In the February 2018 survey we received responses from 1,838,596,056 sites across 214,036,874 unique domain names and 7,290,968 web-facing computers. This reflects a gain of 63,000 computers, and nearly a million additional domains. Overall hostname growth was 33 million, and the number of active sites grew by 9.3 million.
Microsoft dominated this month's domain growth, with an extra 1.1 million domains (+2.0%) taking its market share up by 0.41 percentage points to 26.5%, while Apache lost 115,000 domains. Microsoft also saw the largest hostname growth, with an additional 59 million sites taking its leading hostname share up by 2.65 points to 34.5%.
After excelling in all growth metrics last month, nginx did not sweep the board this time. Although its computer growth continued to be strong – gaining 44,000 this month – it lost 11.2 million hostnames globally. The primary cause of this was more than 15 million sites switching from nginx to Apache. Most of these sites were previously hosted by Raksmart in China, but are now hosted by Data Foundry in the United States.

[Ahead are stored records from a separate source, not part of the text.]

Organism: Companilactobacillus alimentarius DSM 20249. Proteins placed by automatic annotation (unreviewed entries).

Member: fructose-bisphosphatase (EC 3.1.3.11). Genes: fbp (LA20249_07300, A0A2K9HNW1)
  beta-D-fructose 1,6-bisphosphate + H2O = beta-D-fructose 6-phosphate + phosphate [RHEA:11064]
Member: pyruvate, water dikinase (EC 2.7.9.2). Genes: LA20249_02805 (A0A2K9HF50)
  pyruvate + ATP + H2O = phosphoenolpyruvate + AMP + phosphate + 2 H(+) [RHEA:11364]
Member: glucose-6-phosphate isomerase (EC 5.3.1.9). Genes: pgi (LA20249_00845, A0A2K9HGN6)
  alpha-D-glucose 6-phosphate = beta-D-fructose 6-phosphate [RHEA:11816]
Member: triose-phosphate isomerase (EC 5.3.1.1). Genes: tpiA (LA20249_04855, A0A2K9HG76)
  D-glyceraldehyde 3-phosphate = dihydroxyacetone phosphate [RHEA:18585]

Pathway: gluconeogenesis (carbohydrate biosynthesis) in Companilactobacillus alimentarius DSM 20249.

All four of the largest major vendors – Apache, nginx, Google and Microsoft – gained active sites this month. Apache made the largest gain of 2.1 million, but this was not enough to prevent its active sites share falling by 1.1 points to 42.7%. Nonetheless, Apache continues to lead with more than twice as many active sites as its closest competitor, nginx.
Cloudflare-nginx migration underway
For several years, every edge machine in Cloudflare's content delivery network (CDN) exhibited the
Server: cloudflare-nginx HTTP response header. This reflected the fact that its custom software stack was based on nginx – but this month's survey saw a vast swathe of websites switching to a new
Server: cloudflare header.
Although nginx remains part of Cloudflare's stack, it plays less of a role than it once did. The code that handles HTTP requests on Cloudflare's machines now goes far beyond the capabilities of nginx alone, and Cloudflare also hints that it will most likely end up writing its own caching software instead of using nginx.
In line with Cloudflare's reasoning, Netcraft's survey treats the new
cloudflare server as a distinct product to nginx, and this has taken a chunk out of nginx's share in the top million sites. The new
cloudflare server already accounts for 5.2% of the top million sites, and this share will undoubtedly increase next month.
The transition to the new
cloudflare server banner started on 18 December 2017, and the February 2018 survey found nearly 60% of Cloudflare's sites using the new banner. It is likely that they will all use the new banner by next month's survey.
Other web server news
The developers of nginx have added support for HTTP/2 Server Push, which is likely to be made available in the next release. This feature allows web servers to send resources such as images and stylesheets before they are requested by the browser, which can make some webpages load faster.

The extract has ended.